Um die Beziehungen zwischen Objekten der Klasse Lamp und einem Objekt der Klasse Switch herzustellen bzw. auch wieder zu lösen, werden zusätzliche Methoden in Switch benötigt, für die wir mit connect bzw. disconnect möglichst passende Namen wählen. Sie haben beide einen Parameter mit dem Datentyp Lamp.

oom klassendiagramm schalter lampe enum erweitert
Abbildung 4. Klassendiagramm mit Enumeration und englischen Begriffen

Damit haben wir aus den User-Stories eine objektorientierte Struktur für die Software entworfen. Man nennt diesen Schritt objektorientierte Modellierung.

3. Die Aggregation (Hat-Beziehung)

Neben der Assoziation (Kennt-Beziehung) gibt es noch stärkere Beziehungstypen, u. a. die Aggregation (Hat-Beziehung) zwischen Objekten bzw. Klassen. So hat ein Motorrad ein Vorderrad.

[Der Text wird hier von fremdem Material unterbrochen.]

# Butanoate metabolism - Aerococcus tenax
KEGG pathway atj00650
Organism: Aerococcus tenax (Prokaryotes > Bacteria > Bacilli > Aerococcus)
Class: Metabolism > Carbohydrate metabolism

Ketone body biosynthesis, acetyl-CoA => acetoacetate/3-hydroxybutyrate/acetone (module M00088, partly present)
Step 1: Acetyl-CoA <=> Acetoacetyl-CoA. 2 Acetyl-CoA <=> CoA + Acetoacetyl-CoA (R00238, EC 2.3.1.9). Catalysed by acetyl-CoA C-acetyltransferase: DBT50_003645.
Step 2: Acetoacetyl-CoA + Acetyl-CoA => (S)-3-Hydroxy-3-methylglutaryl-CoA. (S)-3-Hydroxy-3-methylglutaryl-CoA + CoA <=> Acetyl-CoA + H2O + Acetoacetyl-CoA (R01978, EC 2.3.3.10). Catalysed by hydroxymethylglutaryl-CoA synthase: DBT50_008165.
Step 3: (S)-3-Hydroxy-3-methylglutaryl-CoA => Acetoacetate + Acetyl-CoA. Reaction R01360. No gene of this genome is placed on this step.
Step 4: Acetoacetate <=> (R)-3-Hydroxybutanoate. (R)-3-Hydroxybutanoate + NAD+ <=> Acetoacetate + NADH + H+ (R01361, EC 1.1.1.30). Catalysed by 3-hydroxybutyrate dehydrogenase: DBT50_0001400.
Step 5: From the product of step 3: Acetoacetate => Acetone. Reaction R01366. No gene of this genome is placed on this step.

Further reactions
Butanal => Butanoyl-CoA. Butanal + CoA + NAD+ <=> Butanoyl-CoA + NADH + H+ (R01172, EC 1.2.1.10). Catalysed by acetaldehyde dehydrogenase / alcohol dehydrogenase: adhE (DBT50_006350).
Crotonoyl-CoA <=> (S)-3-Hydroxybutanoyl-CoA. (S)-3-Hydroxybutanoyl-CoA <=> Crotonoyl-CoA + H2O (R03026, EC 4.2.1.150). Catalysed by short-chain-enoyl-CoA hydratase: DBT50_003620.
(S)-3-Hydroxybutanoyl-CoA <=> Acetoacetyl-CoA. (S)-3-Hydroxybutanoyl-CoA + NADP+ <=> Acetoacetyl-CoA + NADPH + H+ (R01976, EC 1.1.1.157). Catalysed by 3-hydroxybutyryl-CoA dehydrogenase: DBT50_0002730.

oom objektdiagramm aggregation
Abbildung 5. Objektdiagramm mit Aggregation

Die Raute (auch Diamand genannt), die diesen Beziehungstyp kennzeichnet, darf nicht wie die Pfeilspitze der Assoziation interpretiert werden, denn die Beziehung geht vom Motorrad zum Vorderrad und nicht vom Vorderrad zum Motorrad. Auf der Ebene der Programmierung ist bei einer Aggregation die Klasse Motorrad für die Verwaltung der Objekte der Klasse Vorderrad zuständig.